Q: 確かに、こうして精油する現場を見られる機会はなかなかないですね。

「私たちは「杉乃精アロマオイル製造体験ツアー」を実施しています。
 自分の杉山に皆さんを連れて行き、伐採、枝打ち、機械にかけ粉砕し蒸留。
 これらを体験してもらい、自然の恵みを感じてもらい、作業の合間には私の作った米、
 椎茸、納豆餅などを賞味していただき、自家製ピザ窯で自分の作るピザを楽しむ。
 その後は、杉乃精商品のお買い物へと他に類を見ない充実したツアーです。
 京北地域の特性を最大限に生かし、楽しめる、これも地域の活性化に繋がることと考えています。」

Q: そうですか。村山さんは本当にずっと色々なことを考えているのですね。

「もう、1日中考えていますよ。(笑)
 精油は色々な可能性を生み出してくれますからね。
 精油カスも利用できるのですよ、
 農家の肥料に使えますし、ツアーで好評な杉や
 黒文字の香りを楽しみながらの足浴、
 これは体が本当に温まりますよ。
 それと、とても早く土になるので、
 栄養ある腐葉土にカブトムシの幼虫が育ちますし、
 椎茸も普通は2年かかるのですが、
 菌床ではとても早く育ちます。」

Q: 手づくり市に出展されての
感想があればお聞かせ下さい。

「手づくり市では色々な方との出会いがあります。
 それにより仕事をアピール出来る新たな場所を得ることが
 出来たり、仕事を得られたりもしました。
 市は精油への意見や感想をいただけ、
 たくさんの作家さんと出会える場とも考えています。
 精油を使い作家さんとコラボして
 新しい商品を誕生させたい思いがあるのです。

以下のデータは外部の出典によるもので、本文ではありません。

GO term: 1-acylglycerol-3-phosphate O-acyltransferase activity
Species: Xenopus laevis
Database: Gene Ontology annotations
Description: Catalysis of the reaction: acyl-CoA + 1-acyl-sn-glycerol-3-phosphate = CoA + 1,2-diacyl-sn-glycerol-3-phosphate.
Identifier: GO:0003841
Synonyms: 1-acyl-sn-glycerol-3-phosphate acyltransferase activity; lysophosphatidate acyltransferase activity
Parent terms: is a acylglycerol O-acyltransferase activity; is a lysophosphatidic acid acyltransferase activity
Aspect: molecular function
Evidence codes: IEA electronic annotation; ISS sequence or structural similarity

Genes annotated directly (2):
- gpat3.L (glycerol-3-phosphate acyltransferase 3 L homeolog): enables, IEA; ISS
- agpat1.L (1-acylglycerol-3-phosphate O-acyltransferase 1 L homeolog): enables, IEA; ISS

Genes annotated directly: enables, IEA (8):
abhd5.L, abhd5.S, agpat1.S, agpat2.S, agpat3.L, agpat3.S, agpat4.L, agpat4.S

」

Q: 村山さんの最終の夢を教えてください。

「窯を使ってゆっくりと精油をとりたい。
 電気でもなく、重油でもなく、
 ここにある廃材を熱源にして蒸気をつくり、
 その圧力で精油をとる。
 それが出来れば精油は必ず地場産業となり、
 京北地域の活性化に役立つはずだと考えています。」

村山さんは68歳、でも「休む」ということを知らない人のようです。
思いたったら全力で走る、走る、走る。
常に一生懸命だからこそ、他人をうらやむこともなく、惑わされることなく、
ひたすら走ることを楽しんでいるようです。

「何故それが出来る?」
それは、一度このツアーに参加してみてください。
きっと京北の素敵他な自然の中で、あなただけの答えが見つかると思います。